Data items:

*****

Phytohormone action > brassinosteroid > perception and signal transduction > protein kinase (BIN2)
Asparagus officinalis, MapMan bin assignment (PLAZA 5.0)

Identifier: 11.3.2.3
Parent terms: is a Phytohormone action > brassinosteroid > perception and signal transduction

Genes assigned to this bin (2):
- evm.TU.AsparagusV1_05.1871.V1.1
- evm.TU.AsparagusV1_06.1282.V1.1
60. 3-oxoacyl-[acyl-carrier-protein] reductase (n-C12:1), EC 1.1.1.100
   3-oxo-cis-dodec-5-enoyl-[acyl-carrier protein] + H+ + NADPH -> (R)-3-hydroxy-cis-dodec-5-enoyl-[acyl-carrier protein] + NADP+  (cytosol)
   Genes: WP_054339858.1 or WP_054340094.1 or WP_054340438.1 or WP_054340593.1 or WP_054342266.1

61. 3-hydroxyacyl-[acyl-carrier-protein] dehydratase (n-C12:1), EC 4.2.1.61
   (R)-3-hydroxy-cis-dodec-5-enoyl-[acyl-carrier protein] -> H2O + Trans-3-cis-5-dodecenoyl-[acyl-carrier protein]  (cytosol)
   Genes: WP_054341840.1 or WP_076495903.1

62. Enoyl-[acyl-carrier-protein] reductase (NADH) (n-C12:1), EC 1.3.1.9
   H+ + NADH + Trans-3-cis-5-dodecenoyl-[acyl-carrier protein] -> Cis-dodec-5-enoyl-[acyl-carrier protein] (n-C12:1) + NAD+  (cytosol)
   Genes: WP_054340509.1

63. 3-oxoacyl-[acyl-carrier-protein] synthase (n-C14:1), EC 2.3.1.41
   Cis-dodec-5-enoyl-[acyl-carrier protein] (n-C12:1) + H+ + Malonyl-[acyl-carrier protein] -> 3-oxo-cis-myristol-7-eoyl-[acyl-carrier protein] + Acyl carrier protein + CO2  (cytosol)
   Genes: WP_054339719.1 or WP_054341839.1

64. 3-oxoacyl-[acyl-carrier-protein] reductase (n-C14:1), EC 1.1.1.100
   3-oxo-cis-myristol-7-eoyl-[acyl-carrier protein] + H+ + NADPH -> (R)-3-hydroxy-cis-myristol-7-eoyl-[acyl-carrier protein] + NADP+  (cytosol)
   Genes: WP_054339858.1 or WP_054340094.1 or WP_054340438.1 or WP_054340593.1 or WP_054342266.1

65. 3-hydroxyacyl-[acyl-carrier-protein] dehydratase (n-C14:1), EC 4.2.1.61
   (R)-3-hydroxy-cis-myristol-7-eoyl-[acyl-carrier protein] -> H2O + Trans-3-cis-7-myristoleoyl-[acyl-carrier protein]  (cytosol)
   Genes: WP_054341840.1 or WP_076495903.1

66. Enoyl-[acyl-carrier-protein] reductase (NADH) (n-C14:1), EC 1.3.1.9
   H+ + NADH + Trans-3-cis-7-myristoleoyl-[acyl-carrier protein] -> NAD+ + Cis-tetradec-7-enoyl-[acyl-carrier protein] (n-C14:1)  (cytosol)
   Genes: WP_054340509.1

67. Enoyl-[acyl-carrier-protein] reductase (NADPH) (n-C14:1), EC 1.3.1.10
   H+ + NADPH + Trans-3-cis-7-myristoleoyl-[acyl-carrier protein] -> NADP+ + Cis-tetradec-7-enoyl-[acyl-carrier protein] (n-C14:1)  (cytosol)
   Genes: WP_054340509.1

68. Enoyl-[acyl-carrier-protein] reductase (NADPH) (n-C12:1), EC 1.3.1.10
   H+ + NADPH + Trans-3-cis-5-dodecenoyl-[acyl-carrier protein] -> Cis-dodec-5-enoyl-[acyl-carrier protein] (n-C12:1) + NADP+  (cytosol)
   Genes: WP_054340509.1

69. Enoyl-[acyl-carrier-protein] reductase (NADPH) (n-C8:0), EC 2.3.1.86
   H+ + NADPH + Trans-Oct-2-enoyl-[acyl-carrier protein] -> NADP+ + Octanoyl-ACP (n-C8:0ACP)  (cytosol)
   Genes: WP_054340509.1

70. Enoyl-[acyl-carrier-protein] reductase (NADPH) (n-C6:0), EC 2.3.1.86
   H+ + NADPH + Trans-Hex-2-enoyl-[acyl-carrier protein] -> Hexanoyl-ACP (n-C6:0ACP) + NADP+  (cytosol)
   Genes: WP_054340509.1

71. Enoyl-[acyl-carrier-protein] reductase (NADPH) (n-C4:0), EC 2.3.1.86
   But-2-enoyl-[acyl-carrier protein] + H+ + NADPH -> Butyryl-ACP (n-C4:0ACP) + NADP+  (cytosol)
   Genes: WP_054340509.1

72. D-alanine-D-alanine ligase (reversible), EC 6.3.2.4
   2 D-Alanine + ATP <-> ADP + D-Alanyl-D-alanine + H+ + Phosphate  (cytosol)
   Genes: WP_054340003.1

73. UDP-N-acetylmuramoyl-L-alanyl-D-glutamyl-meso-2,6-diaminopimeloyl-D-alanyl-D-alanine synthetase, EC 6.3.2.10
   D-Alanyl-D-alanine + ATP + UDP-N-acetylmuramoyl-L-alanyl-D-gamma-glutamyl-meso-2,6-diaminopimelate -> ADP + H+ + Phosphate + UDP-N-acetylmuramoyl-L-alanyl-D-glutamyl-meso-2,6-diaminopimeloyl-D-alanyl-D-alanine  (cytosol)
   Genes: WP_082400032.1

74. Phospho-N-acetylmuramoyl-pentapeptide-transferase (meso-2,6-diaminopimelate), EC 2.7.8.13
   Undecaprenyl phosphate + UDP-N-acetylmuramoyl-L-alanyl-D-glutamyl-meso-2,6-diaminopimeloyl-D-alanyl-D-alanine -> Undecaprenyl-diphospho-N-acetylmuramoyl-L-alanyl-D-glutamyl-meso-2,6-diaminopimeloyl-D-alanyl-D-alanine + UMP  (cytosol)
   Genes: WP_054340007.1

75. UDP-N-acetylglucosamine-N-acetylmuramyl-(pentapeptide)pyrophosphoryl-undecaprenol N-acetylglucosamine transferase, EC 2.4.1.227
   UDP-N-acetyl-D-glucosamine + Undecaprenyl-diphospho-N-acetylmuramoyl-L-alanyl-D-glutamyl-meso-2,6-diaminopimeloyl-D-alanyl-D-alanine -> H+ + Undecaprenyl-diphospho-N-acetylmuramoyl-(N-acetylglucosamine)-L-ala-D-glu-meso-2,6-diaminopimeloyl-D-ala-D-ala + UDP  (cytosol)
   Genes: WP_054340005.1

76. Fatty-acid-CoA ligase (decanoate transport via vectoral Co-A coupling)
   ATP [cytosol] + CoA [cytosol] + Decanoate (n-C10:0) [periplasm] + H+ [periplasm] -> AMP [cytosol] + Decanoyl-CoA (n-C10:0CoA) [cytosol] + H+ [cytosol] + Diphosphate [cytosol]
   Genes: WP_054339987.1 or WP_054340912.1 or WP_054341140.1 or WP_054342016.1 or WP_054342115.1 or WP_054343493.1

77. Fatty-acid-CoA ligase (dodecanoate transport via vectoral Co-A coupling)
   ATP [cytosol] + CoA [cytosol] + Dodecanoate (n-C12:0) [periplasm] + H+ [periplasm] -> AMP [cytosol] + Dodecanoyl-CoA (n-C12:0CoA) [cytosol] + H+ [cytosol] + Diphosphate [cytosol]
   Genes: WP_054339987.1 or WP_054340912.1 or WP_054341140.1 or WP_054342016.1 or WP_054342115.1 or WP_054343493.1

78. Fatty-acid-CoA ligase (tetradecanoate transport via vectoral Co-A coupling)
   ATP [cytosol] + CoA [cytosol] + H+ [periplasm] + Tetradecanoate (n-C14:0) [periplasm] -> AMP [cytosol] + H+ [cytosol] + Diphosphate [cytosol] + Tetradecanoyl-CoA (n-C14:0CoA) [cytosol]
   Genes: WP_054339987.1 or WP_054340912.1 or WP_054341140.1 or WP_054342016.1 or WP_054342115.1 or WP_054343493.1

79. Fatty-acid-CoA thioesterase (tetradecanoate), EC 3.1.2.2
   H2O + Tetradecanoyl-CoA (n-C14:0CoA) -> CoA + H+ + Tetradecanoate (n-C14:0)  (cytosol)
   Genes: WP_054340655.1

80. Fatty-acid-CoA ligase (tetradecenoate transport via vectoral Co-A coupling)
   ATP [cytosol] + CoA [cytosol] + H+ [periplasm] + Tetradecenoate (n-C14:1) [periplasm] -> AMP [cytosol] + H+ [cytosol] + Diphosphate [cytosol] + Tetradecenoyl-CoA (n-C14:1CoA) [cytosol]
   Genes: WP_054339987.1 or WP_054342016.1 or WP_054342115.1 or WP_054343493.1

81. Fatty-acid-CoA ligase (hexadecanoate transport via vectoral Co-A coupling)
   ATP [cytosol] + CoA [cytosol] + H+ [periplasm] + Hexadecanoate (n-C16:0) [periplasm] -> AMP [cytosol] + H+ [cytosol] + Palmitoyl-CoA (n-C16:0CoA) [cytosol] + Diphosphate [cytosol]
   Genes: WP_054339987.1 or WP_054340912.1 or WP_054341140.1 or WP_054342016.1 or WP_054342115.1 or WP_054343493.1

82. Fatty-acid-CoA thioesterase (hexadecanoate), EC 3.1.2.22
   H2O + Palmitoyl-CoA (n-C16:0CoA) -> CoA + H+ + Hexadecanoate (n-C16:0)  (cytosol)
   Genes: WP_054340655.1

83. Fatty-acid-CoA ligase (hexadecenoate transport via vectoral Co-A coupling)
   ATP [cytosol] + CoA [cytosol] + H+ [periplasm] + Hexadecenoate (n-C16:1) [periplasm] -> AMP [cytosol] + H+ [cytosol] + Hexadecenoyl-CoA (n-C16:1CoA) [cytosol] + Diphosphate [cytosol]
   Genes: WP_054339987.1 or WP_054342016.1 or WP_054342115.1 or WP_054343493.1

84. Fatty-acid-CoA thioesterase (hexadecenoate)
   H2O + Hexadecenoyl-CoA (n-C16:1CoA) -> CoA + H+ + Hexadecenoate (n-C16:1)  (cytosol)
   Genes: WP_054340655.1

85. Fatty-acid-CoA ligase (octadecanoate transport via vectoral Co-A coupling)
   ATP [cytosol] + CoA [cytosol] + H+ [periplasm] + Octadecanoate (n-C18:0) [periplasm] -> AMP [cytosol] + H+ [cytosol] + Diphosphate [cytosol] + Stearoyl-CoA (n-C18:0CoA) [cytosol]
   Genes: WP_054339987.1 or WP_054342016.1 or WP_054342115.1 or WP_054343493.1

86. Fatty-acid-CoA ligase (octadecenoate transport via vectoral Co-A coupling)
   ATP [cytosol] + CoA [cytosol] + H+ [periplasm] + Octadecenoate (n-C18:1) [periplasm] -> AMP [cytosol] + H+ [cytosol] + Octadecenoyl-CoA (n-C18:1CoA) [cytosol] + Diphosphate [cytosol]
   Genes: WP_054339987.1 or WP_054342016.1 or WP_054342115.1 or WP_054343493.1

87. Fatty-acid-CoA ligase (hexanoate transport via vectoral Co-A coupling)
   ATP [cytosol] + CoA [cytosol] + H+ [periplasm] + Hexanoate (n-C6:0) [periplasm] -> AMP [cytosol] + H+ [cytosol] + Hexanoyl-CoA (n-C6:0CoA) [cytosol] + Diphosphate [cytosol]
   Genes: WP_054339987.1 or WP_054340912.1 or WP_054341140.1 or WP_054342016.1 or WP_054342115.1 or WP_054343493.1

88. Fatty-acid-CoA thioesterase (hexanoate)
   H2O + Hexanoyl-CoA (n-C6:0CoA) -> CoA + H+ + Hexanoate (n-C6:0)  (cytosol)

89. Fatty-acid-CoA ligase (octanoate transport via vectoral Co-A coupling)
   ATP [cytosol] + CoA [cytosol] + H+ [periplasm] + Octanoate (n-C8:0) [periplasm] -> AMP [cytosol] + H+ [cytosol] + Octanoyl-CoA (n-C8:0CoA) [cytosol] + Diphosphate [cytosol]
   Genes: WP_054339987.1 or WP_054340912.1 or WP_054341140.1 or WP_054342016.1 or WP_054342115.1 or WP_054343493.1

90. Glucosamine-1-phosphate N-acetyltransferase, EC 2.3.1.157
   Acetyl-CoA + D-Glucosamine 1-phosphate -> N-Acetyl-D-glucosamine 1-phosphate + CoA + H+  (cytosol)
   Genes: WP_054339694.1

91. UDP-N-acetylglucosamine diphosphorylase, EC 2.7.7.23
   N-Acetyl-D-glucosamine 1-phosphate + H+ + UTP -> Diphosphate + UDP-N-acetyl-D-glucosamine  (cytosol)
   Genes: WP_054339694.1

*****

- PROBLEM TO SOLVE
The reply should consist solely of the lines above from the one that has "H2O + Hexanoyl-CoA" through the one that has "89. Fatty-acid-CoA ligase", reproduced exactly.

- REPLY
   H2O + Hexanoyl-CoA (n-C6:0CoA) -> CoA + H+ + Hexanoate (n-C6:0)  (cytosol)

89. Fatty-acid-CoA ligase (octanoate transport via vectoral Co-A coupling)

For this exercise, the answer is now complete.